Ia terpekur di malam itu. Di tepian jendela kamar yang sempit. Dingin yang melilit. Ditatapnya angka jam pada dinding. Sebentar lg permulaan hari. Ia tidak mengerti, apalah arti bertambahnya usia untuk ribuan hari dan peristiwa yang sudah terjadi. Ya, sudah terjadi. Tapi manusia, barangkali, selalu membutuhkan rumusan yang mengingatkan tentang luka yang lupa diobati. Tentang kenangan, tentang rasa iri, tentang patah hati, tentang dunia yang semakin sunyi. Atau mungkin juga tentang keasingan di tengah pikuknya negeri ini. Ia tidak mengerti.
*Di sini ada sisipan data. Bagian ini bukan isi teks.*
1348429.0 (lanl/friendlyNets): Fatty acid elongation
Organism: Effusibacillus lacus
18 reactions and 23 genes.
The model file names no subsystems; reactions are grouped by the subsystem or pathway that their identifiers have in BiGG, VMH, KEGG or MetaCyc.

1. (S)-3-Hydroxyhexadecanoyl-CoA:NAD+ oxidoreductase (rxn03239_c0), EC 1.1.1.211, 1.1.1.35
   (S)-3-Hydroxyhexadecanoyl-CoA + NAD <=> 3-Oxopalmitoyl-CoA + NADH + H+  (cytosol)
   Genes: WP_096180536.1

2. myristoyl-CoA:acetylCoA C-myristoyltransferase (rxn02804_c0), EC 2.3.1.155, 2.3.1.16
   Myristoyl-CoA + Acetyl-CoA <=> CoA + 3-Oxopalmitoyl-CoA  (cytosol)
   Genes: WP_096180537.1 or WP_096181854.1 or WP_096181702.1 or WP_096180970.1 or WP_096181862.1 or WP_096181143.1

3. Hexanoyl-CoA:acetyl-CoA C-acyltransferase (rxn03248_c0), EC 2.3.1.16
   Hexanoyl-CoA + Acetyl-CoA <=> 3-Oxooctanoyl-CoA + CoA  (cytosol)
   Genes: WP_096180537.1 or WP_096181854.1 or WP_096181702.1 or WP_096180970.1 or WP_096181862.1 or WP_096181143.1

4. (S)-Hydroxyoctanoyl-CoA:NAD+ oxidoreductase (rxn03246_c0), EC 1.1.1.211, 1.1.1.35
   NAD + (S)-Hydroxyoctanoyl-CoA <=> NADH + H+ + 3-Oxooctanoyl-CoA  (cytosol)
   Genes: WP_096180536.1

5. (S)-Hydroxydecanoyl-CoA hydro-lyase (rxn03245_c0), EC 4.2.1.17, 4.2.1.74
   (S)-Hydroxydecanoyl-CoA <=> (2E)-Decenoyl-CoA + H2O  (cytosol)
   Genes: WP_096182054.1 or WP_096181851.1 or WP_096180971.1 or WP_096182053.1 or WP_096181726.1 or WP_096181965.1 or WP_165912559.1 or WP_096180194.1 or WP_096182363.1

6. (S)-3-Hydroxydodecanoyl-CoA hydro-lyase (rxn02911_c0), EC 4.2.1.17, 4.2.1.74
   (S)-3-Hydroxydodecanoyl-CoA <=> H2O + (2E)-Dodecenoyl-CoA  (cytosol)
   Genes: WP_096182054.1 or WP_096181851.1 or WP_096180971.1 or WP_096182053.1 or WP_096181726.1 or WP_096181965.1 or WP_165912559.1 or WP_096180194.1 or WP_096182363.1

7. (S)-3-Hydroxytetradecanoyl-CoA:NAD+ oxidoreductase (rxn06777_c0), EC 1.1.1.211, 1.1.1.35
   (S)-3-Hydroxytetradecanoyl-CoA + NAD <=> 3-Oxotetradecanoyl-CoA + NADH + H+  (cytosol)
   Genes: WP_096180536.1

8. Lauroyl-CoA:acetyl-CoA C-acyltransferase (rxn06510_c0), EC 2.3.1.16
   Acetyl-CoA + Lauroyl-CoA <=> CoA + 3-Oxotetradecanoyl-CoA  (cytosol)
   Genes: WP_096181854.1 or WP_096181702.1 or WP_096180970.1 or WP_096181862.1 or WP_096181143.1 or WP_096181854.1 or WP_096181702.1 or WP_096180970.1 or WP_096181862.1 or WP_096181143.1

9. (S)-3-Hydroxyhexadecanoyl-CoA hydro-lyase (rxn03240_c0), EC 4.2.1.17, 4.2.1.74
   (S)-3-Hydroxyhexadecanoyl-CoA <=> (2E)-Hexadecenoyl-CoA + H2O  (cytosol)
   Genes: WP_096182054.1 or WP_096181851.1 or WP_096180971.1 or WP_096182053.1 or WP_096181726.1 or WP_096181965.1 or WP_165912559.1 or WP_096180194.1 or WP_096182363.1

10. (S)-Hydroxydecanoyl-CoA:NAD+ oxidoreductase (rxn03244_c0), EC 1.1.1.211, 1.1.1.35
   NAD + (S)-Hydroxydecanoyl-CoA <=> 3-Oxodecanoyl-CoA + NADH + H+  (cytosol)
   Genes: WP_096180536.1

11. Octanoyl-CoA:acetyl-CoA C-acyltransferase (rxn02680_c0), EC 2.3.1.16
   Acetyl-CoA + Octanoyl-CoA <=> CoA + 3-Oxodecanoyl-CoA  (cytosol)
   Genes: WP_096180537.1 or WP_096181854.1 or WP_096181702.1 or WP_096180970.1 or WP_096181862.1 or WP_096181143.1 or WP_096181854.1 or WP_096181702.1 or WP_096180970.1 or WP_096181862.1 or WP_096181143.1

12. (S)-Hydroxyoctanoyl-CoA hydro-lyase (rxn03247_c0), EC 4.2.1.17, 4.2.1.74
   (S)-Hydroxyoctanoyl-CoA <=> H2O + (2E)-Octenoyl-CoA  (cytosol)
   Genes: WP_096182054.1 or WP_096181851.1 or WP_096180971.1 or WP_096182053.1 or WP_096181726.1 or WP_096181965.1 or WP_165912559.1 or WP_096180194.1 or WP_096182363.1

13. Decanoyl-CoA:acetyl-CoA C-acyltransferase (rxn03243_c0), EC 2.3.1.16
   Acetyl-CoA + Decanoyl-CoA <=> 3-Oxododecanoyl-CoA + CoA  (cytosol)
   Genes: WP_096181854.1 or WP_096181702.1 or WP_096180970.1 or WP_096181862.1 or WP_096181143.1 or WP_096180537.1 or WP_096181854.1 or WP_096181702.1 or WP_096180970.1 or WP_096181862.1 or WP_096181143.1

14. (S)-3-Hydroxydodecanoyl-CoA:NAD+ oxidoreductase (rxn03242_c0), EC 1.1.1.211, 1.1.1.35
   NAD + (S)-3-Hydroxydodecanoyl-CoA <=> NADH + H+ + 3-Oxododecanoyl-CoA  (cytosol)
   Genes: WP_096180536.1

15. (S)-Hydroxyhexanoyl-CoA:NAD+ oxidoreductase (rxn03249_c0), EC 1.1.1.211, 1.1.1.35
   (S)-Hydroxyhexanoyl-CoA + NAD <=> 3-Oxohexanoyl-CoA + NADH + H+  (cytosol)
   Genes: WP_096181867.1 or WP_096181863.1 or WP_231705707.1 or WP_231705712.1 or WP_096181705.1 or WP_096180536.1

16. butanoyl-CoA:acetyl-CoA C-butanoyltransferase (rxn00874_c0), EC 2.3.1.16, 2.3.1.9
   Acetyl-CoA + Butyryl-CoA <=> CoA + 3-Oxohexanoyl-CoA  (cytosol)
   Genes: WP_096180537.1 or WP_096181854.1 or WP_096181702.1 or WP_096180970.1 or WP_096181862.1 or WP_096181143.1 or WP_096181854.1 or WP_096181702.1 or WP_096181300.1 or WP_096180970.1 or WP_096181251.1 or WP_096181862.1 or WP_096181143.1

17. (S)-3-Hydroxytetradecanoyl-CoA hydro-lyase (rxn03241_c0), EC 4.2.1.17, 4.2.1.74
   (S)-3-Hydroxytetradecanoyl-CoA <=> H2O + (2E)-Tetradecenoyl-CoA  (cytosol)
   Genes: WP_096182054.1 or WP_096181851.1 or WP_096180971.1 or WP_096182053.1 or WP_096181726.1 or WP_096181965.1 or WP_165912559.1 or WP_096180194.1 or WP_096182363.1

18. (S)-Hydroxyhexanoyl-CoA hydro-lyase (rxn03250_c0), EC 4.2.1.-, 4.2.1.17, 4.2.1.74
   (S)-Hydroxyhexanoyl-CoA <=> H2O + (2E)-Hexenoyl-CoA  (cytosol)
   Genes: WP_096182054.1 or WP_096181851.1 or WP_096180971.1 or WP_096182053.1 or WP_096181726.1 or WP_096181965.1 or WP_165912559.1 or WP_096180194.1 or WP_096182363.1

Ia merasa dirinya hanya harus bersulang untuk angka baru di hamparan usia yang beberapa menit lagi kan menjelang. Ia harus bersulang meski gagap nalarnya menerka arah datang.

Kabut mulai turun di halaman rumah. Lamat dan perlahan, seperti membentuk kaligrafi perjalanan pagi. Bibirnya masih terkatup rapat, meski seribu kata ingin ia kisahkan. Memekik diam tertelan ruang. Siapakah diri? Apakah hidup? Ia bertanya. Tapi ia tak pernah mengerti. Ia hanya tahu bahwa hidup hanyalah persoalan berbagi duka dan menawar benci. Pun ketika usia bertambah tua. Yang ia tahu, hidup adalah menekuni gerak waktu hingga sampai pada angka tertentu. Seperti di malam itu. Di usia yang sebentar lagi 29 itu.